Specifically: first, the reversal industry under low expectation and new theme investment are still important allocation directions: on the one hand, although the market is skeptical about the strength of steady growth, it can not be verified, and we believe that there is pressure on the overall macro-economy in the first half of 2022, so the “steady growth” policy is still necessary. At present, the relevant sectors fall synchronously with the index, There are allocation opportunities, focusing on the direction of power and real estate industry chain. In addition, although the uncertainty of the epidemic situation may still disturb the recovery rhythm of catering, tourism, transportation and other industries, with the liberalization of overseas epidemic control and the further scientific prevention and control of the global epidemic, the “post epidemic” industry is expected to gradually achieve the expected repair or even reverse. On the other hand, new thematic investments are still actively emerging: for example, digital economy, automotive intelligence, state-owned enterprise reform and other directions.
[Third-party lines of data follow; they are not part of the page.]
Organism: Caenorhabditis elegans
Source: Alliance of Genome Resources disease annotations
Evidence codes: IEA electronic annotation

Associated genes (1):
- elmd-1 (ELMO domain-containing protein;ELMO domain-containing protein C56G7.3): implicated via orthology, IEA based on ELMOD3 (Hsa), Elmod3 (Mmu)

Disease: autosomal recessive nonsyndromic deafness 88
An autosomal recessive nonsyndromic deafness that has material basis in mutation in the ELMOD3 gene on chromosome 2p11.
Identifier: DOID:0110533
Synonyms: autosomal recessive deafness 88; AUTOSOMAL RECESSIVE NONSYNDROMIC HEARING LOSS 88; DFNB88
Parent terms: is a autosomal recessive nonsyndromic deafness
# PMC10940682__F8

Organism: Homo sapiens
Source: Harmonizome dataset PFOCR Pathway Figure Associations 2024
Set type: pathway
Association: protein-pathway associations extracted from figures in published literature
Measurement: association by literature curation

S-prenylation is involved in the regulation of multiple cellular signal transduction pathways (Pathway Figure Optical Character Recognition, )

Genes (10):
CDC42, GRB2, MAVS, MLST8, MTOR, RHEB, RHO, RIN1, TIAM1, TRIM31

Study: PMC10940682
Link: https://pfocr.wikipathways.org/figures/PMC10940682__F8.html
Organism: Homo sapiens
Source: miEAA, NPInter mature

microRNAs (19):
- hsa-miR-603
- hsa-miR-29c-3p
- hsa-miR-29b-2-5p
- hsa-miR-18a-3p
- hsa-miR-942-5p
- hsa-miR-2355-5p
- hsa-miR-3167
- hsa-miR-196a-3p
- hsa-miR-205-3p
- hsa-miR-106a-3p
- hsa-miR-1208
- hsa-miR-1258
- hsa-miR-1224-3p
- hsa-miR-1207-3p
- hsa-miR-874-3p
- hsa-miR-876-5p
- hsa-miR-130a-3p
- hsa-miR-4295
- hsa-miR-98-5p

microRNA set: ERCC5
Low expression (713):
RPS7, CDHR2, CAPRIN2, NECTIN1, TTPA, NAA80, WDR31, THUMPD1, MFSD6L, NUP58, AHCY, IL13RA1, PPP4C, RIT2, TRIM31, NUDT4, TRIM68, SYAP1, TMEM106C, FKBP11, SMPD2, HDC, CKAP2L, ALDH1A2, C6orf120,
MTNAP1, MFNG, RNF216, LCT, DHRS7C, PALM2AKAP2, CENPN, MAP3K20, RASIP1, VWA5A, AMPD3, GPN3, IQCF1, MAP7D3, CHPT1, ZNF778, SLC12A3, SBK3, GFRAL, CMA1, BRF2, ELOVL3, HCN4, ITGB3BP, AMY2B,
TMEM184B, STAT3, BCS1L, SCAMP4, REPS1, ZPR1, C19orf38, RERE, C1GALT1, UTF1, TNIP3, CMTM8, TMEM80, FSIP2, MRPL32, SMU1, SCARB1, TOR4A, ANGPTL4, DPPA4, NT5C3A, YOD1, KLHL34, G3BP1, ZNF182,
MC3R, GPC6, KNDC1, SPMAP2L, CSK, CMPK2, SKIDA1, XAB2, FAM89B, TMEM106A, PPIB, FRS2, ARRDC1, TAF15, SFR1, SLC5A9, CELA1, IVD, SLC35E1, NEU2, ENOX2, S100A3, PAPPA2, AQP7, RPN1,
RSPH3, PIP5K1B, TARS1, ITIH5, UNC13C, FBXW10, DOK7, TSPAN8, TIE1, WBP4, KIAA0040, CD200, ERAS, HADH, MOGAT2, PEX3, FKBP9, AXIN1, CRYBA2, BICC1, RFX3, POU4F1, LOXL4, CTSS, SASS6,
RPTN, CARMIL2, PDIA6, PALB2, CHTF18, ARHGEF26, FGD1, EIF4A3, IMPG2, FBXO28, SLC15A3, C20orf141, BRIX1, RHOC, SLC22A13, KCNQ1, MMP3, CHAD, HDHD2, RTL8C, GJA5, STON1, SPARC, TMCO1, MYH13,
MTSS1, PGF, IL2RA, INKA1, ZBTB49, HAUS1, LZTFL1, ADH7, CDH22, WDFY1, GULP1, ART4, TRIM9, SLC9A8, JARID2, GPC4, SMIM3, MYCBPAP, NXNL2, RAB3GAP2, ZNF687, FABP12, RUSF1, CLDN12, SCRN2,
IRS2, RPS17, CDC20, STX16, PAX9, PYGB, NUDCD2, PGLYRP1, SLC16A4, GZMK, KIAA1217, SPINT2, SLC29A4, UCK1, TLCD3B, CLPB, KCNE4, LBX1, ARMH4, CALHM4, MARCHF8, EFEMP2, STIP1, TPCN2, KYAT1,
ARID5B, ZNF24, MAGED2, WDR5B, SLC28A2, TRIM25, TSR2, SMC5, CTF1, IL17RC, GOLPH3L, MCC, C2orf42, NKIRAS2, SMAD6, TMX1, ESCO2, ZIC5, PRRX2, MASP2, SPATA20, GTPBP10, CYP51A1, ATP1B2, SCP2,
HDAC6, CFAP126, RARRES2, MEX3D, PGGHG, COPG2, LILRB4, TM9SF4, TMEM234, MAVS, CDKL1, MUM1, TAS1R3, PLAAT3, SPIC, PACSIN2, TMEM145, ZBTB7B, LHX5, DYNLT1, RFX2, ANKAR, UBE2V1, ASCL1, ABCA12,
PDLIM4, SNX4, ARFGEF3, SCFD1, PRKAR1A, TCL1A, HEPACAM2, INTS4, FGD6, SEC22A, COL13A1, KPRP, CYB561D2, IL4, ANKRD23, FARS2, INSL5, RAB13, VPS35L, SUV39H2, STC1, HERC3, BICRA, IL1R2, MTM1,
TCF7L1, BTNL2, NDUFAF1, CMAS, ANKRD33, SLC35A3, SLC16A12, PCBD1, STAT1, MMP2, ANKMY2, SLC13A3, TST, PAH, LGALS3, MT-ND3, HUS1, CHAF1A, KIRREL2, BAIAP2L1, EXO5, PRKAG3, HIBCH, TRAF4, PSENEN,
KRCC1, YWHAH, OR11A1, RWDD2B, ZNF276, TRIP4, EVA1A, TMEM35A, SSC4D, OSTC, PRXL2B, BCL6, F2, PLA2G4A, TOM1, ATPSCKMT, SLC38A4, PRDM14, TTC34, DPH2, TMTC4, KCNE3, SLC12A8, VIM, SULT6B1,
FCHSD1, STYXL1, ASB1, EDDM3B, TMEM218, PLP2, PNMA8B, CACYBP, THEM5, ZNF558, CCNDBP1, EFEMP1, CRISPLD2, AK1, HDGF, WBP1, PHOX2A, RBM27, CRLF2, PARP10, TSN, SYNGR4, GRHPR, GABRP, MPEG1,
CDH23, CD200R1, ADCYAP1, CD320, FCRLA, S1PR2, DGAT1, SRP19, PLAAT1, SPMAP1, RBP1, VPS53, HARS2, TINAGL1, PIEZO1, JUN, CLHC1, PRSS27, SMG9, FBN1, PLA2G2E, MARF1, WFIKKN2, TMEM8B, FAU,
TRMU, DPEP1, ALDH9A1, GLI2, MTIF3, ARMCX6, FTCD, GABRG1, CLCN7, RMP64, GRHL2, DERA, GJB6, NDRG2, NPHP3, ATG2B, PHF2, PODXL2, JUNB, RHEBL1, LAPTM4A, PCDHGA6, FIGN, RASA1, PDIK1L,
TNXB, TSLIG3A, LRP2BP, GLDN, DISP2, MLF1, ITGB5, MTHFD2, CELSR3, SMOC1, ODAD4, PTTG1IP, ILF3, LEMD2, KAT5, TADA2B, ENDOG, SLC26A6, ZNF205, GJA1, COPE, CAMK2D, LONP2, MAPK3, SLC11A2,
CSF2RA, LRRK1, HAUS7, RAX, CMKLR2, SMG1, TRIM32, RBM17, PCGF2, NTNG1, CYP4F12, KCNE2, SLC39A6, CPSF2, TMED4, KPNA4, MTOR, CCDC13, KLRG2, MFSD2A, FDPS, TCF15, DECR1, MICB, KIAA1328,
TCAF2, NUDT11, HNRNPD, RING1, MCM8, TRIM56, RREB1, LETMD1, GLI1, ALDH1L1, CCN5, BLTP2, C3orf52, DDX47, APOA2, EPO, KHDC4, EYA2, TIFAB, PLXNB2, TUBG2, KDM6B, MGMT, ADCY8, SLC7A6,
CACUL1, LRFN5, EP400, ATP13A2, KRT81, YARS1, ERMAP, SOX15, LCP2, RAD9A, MCPH1, TTC4, MPG, LY6G6C, KCTD4, H2BC4, EIF2AK4, APOOL, SLC35D1, KRTCAP3, ASB6, AHCYL2, ADAMTS14, LANCL1, RESP18,
STK32B, FCER1G, CDC7, CHMP4C, TBX2, ZFHX4, DNAI4, KCNB2, KDM5D, LINGO4, CACNA1C, DDX17, F2R, REEP4, NECAP1, SNX32, LYG1, ERICH6B, TOMM40L, PIEZO2, LDOC1, LPIN1, SH2D7, GNRHR, C2,
CSNK2A1, DYRK1A, TIMP2, N4BP2, HMGA1, STBD1, KIF2C, DPYSL2, TMEM14C, CFAP161, RARA, NDN, PGCKA1, BEX3, ELOVL4, SNAPC4, PPP2R1A, LRRN2, YPEL4, CRAMP1, TMEM45A, HMOX2, LSM3, CPSF1, TAFA5,
SREBF1, EFR3B, AGFG2, ARHGAP21, CACHD1, CNOT9, CRPPA, PPP2R5D, PIGN, ICMT, SLC9A1, ARHGAP12, MRAP2, AUH, FASTKD1, CFH, PLIN4, CTIF, VAMP1, GRM6, KLF2, VCP, SEC14L4, HTR2C, BBS5,
TCHP, SLC44A4, PITPNM1, GUF1, CPXCR1, PPY, DPYSL5, CHP2, TSPO, NR2C2AP, SERPINF1, SRPRA, INTS8, ERMARD, SHD, PSPC1, ABHD11, PLEKHG6, ASF1A, MACROH2A2, HYAL1, HAP1, BCL2L1, NDST4, LPCAT2,
NAA30, NEK4, LEFTY1, ATRAID, GRK2, ZNG1A, NHERF1, HOXA10, INCENP, UPF1, RPS26, RRM2B, DMWD, SLC39A13, SEC24C, PGK2, PRKAR2A, KPNA7, CARMIL3, MITD1, NAP1L5, GPR108, ST7, FZD5, CSNK1G2,
CD74, MARK4, TAF4, DUSP2, SCAMP1, PSME3, ATIC, FNBP1, MACROD1, ZSWIM5, PCDHGC3, NEK8, TMEM185B, SARNP, MIA2, TTK, UBQLN1, RGL3, ETNPPL, HNF1B, PDGFB, USH2A, SERP1, LOC728392, MRPS15,
FGF18, SURF4, EIF3K, BTD, SLC23A2, LILRA5, FZD1, DLK1, FZD8, RBM34, SH2B2, CFAP95, HADHB, CITED1, PRPF38B, MOB3B, SPINK8, MKRN2OS, KCNN3, ACAT1, SLC2A4, RPS15A, CCDC77, DEUP1, CDC73,
DIAPH1, CLDN6, CAB39, CLUH, MICALL2, SEMA4G, TNPO3, SFRP2, GSTA3, RNF8, FERMT3, TMUB1, TMPRSS11F, IPO4, CSDC2, STK33, TRAP1, ZNF444, DNAH8, CD83, ATG3, MYL9, NEFH, NEU1, TMX4,
PTGFR, FAN1, GLUD1, ATP5F1A, APOL6, PPOX, CD8B, FASTKD3, LRIG1, BTBD3, LRRN4, PUF60, PHKA1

II. Since the beginning of the year, the valuation of semiconductor and pharmaceutical technology sectors with strong long-term policy certainty, large industrial space and accelerated domestic substitution, as well as military industry, new energy vehicles and other sectors has been adjusted to a certain extent. In particular, the valuation price ratio of some leading companies and representative companies has begun to appear, focusing on photovoltaic, energy storage industry chain, lithium mine Semiconductor and other directions.
III. energy, upstream resource products and other sectors are still expected to benefit from the increased expectation of global inflation in the short term. It is recommended to pay attention.
Northeast Securities Co.Ltd(000686) mentioned that for the industry configuration in the second quarter, attention should be paid to building materials and real estate with stable growth orientation and relatively undervalued value, and new infrastructure, new energy, tourism and Hotels with improved profit margin.
(1) main line of allocation: the first half focuses on the undervalued and stable profit direction, mainly in the value sectors such as banking, real estate and construction; The latter half of the period focuses on industries with improved profit margins, including new infrastructure, high growth with oversold and mass consumption after the epidemic.
(2) rhythm: the middle of may may may be the time node, mainly considering the effect of steady growth and the confirmation of bottom profit.
(3) from a top-down perspective: first, after steady growth, there are still opportunities for building materials, real estate and banks that underestimate value and make stable profits in the first half; Secondly, the latter half of the new infrastructure, some oversold growth and post epidemic repair, such as communications, computers, semiconductors, new energy and tourism, deserve attention.
(4) bottom up perspective: focus on hotels, lithium, photovoltaic equipment, real estate development, etc. with high digestion of valuation.